Organism: Drosophila melanogaster
Source: Gene Ontology annotations
Aspect: molecular function
Evidence codes: IBA biological aspect of ancestor; IEA electronic annotation; ISS sequence or structural similarity

Genes annotated directly (1):
- Mvd: enables, IEA; IBA; ISS PMID:14960281

GO term: diphosphomevalonate decarboxylase activity
Catalysis of the reaction: (R)-5-diphosphomevalonate + ATP = ADP + CO2 + H+ + isopentenyl diphosphate + phosphate.
Identifier: GO:0004163
Parent terms: is a carboxy-lyase activity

* _Your goal_
Each entry above is to be transcribed without alteration.

* _Result for this task_
Organism: Drosophila melanogaster
Source: Gene Ontology annotations
Aspect: molecular function
Evidence codes: IBA biological aspect of ancestor; IEA electronic annotation; ISS sequence or structural similarity

Genes annotated directly (1):
- Mvd: enables, IEA; IBA; ISS PMID:14960281

GO term: diphosphomevalonate decarboxylase activity
Catalysis of the reaction: (R)-5-diphosphomevalonate + ATP = ADP + CO2 + H+ + isopentenyl diphosphate + phosphate.
Identifier: GO:0004163
Parent terms: is a carboxy-lyase activity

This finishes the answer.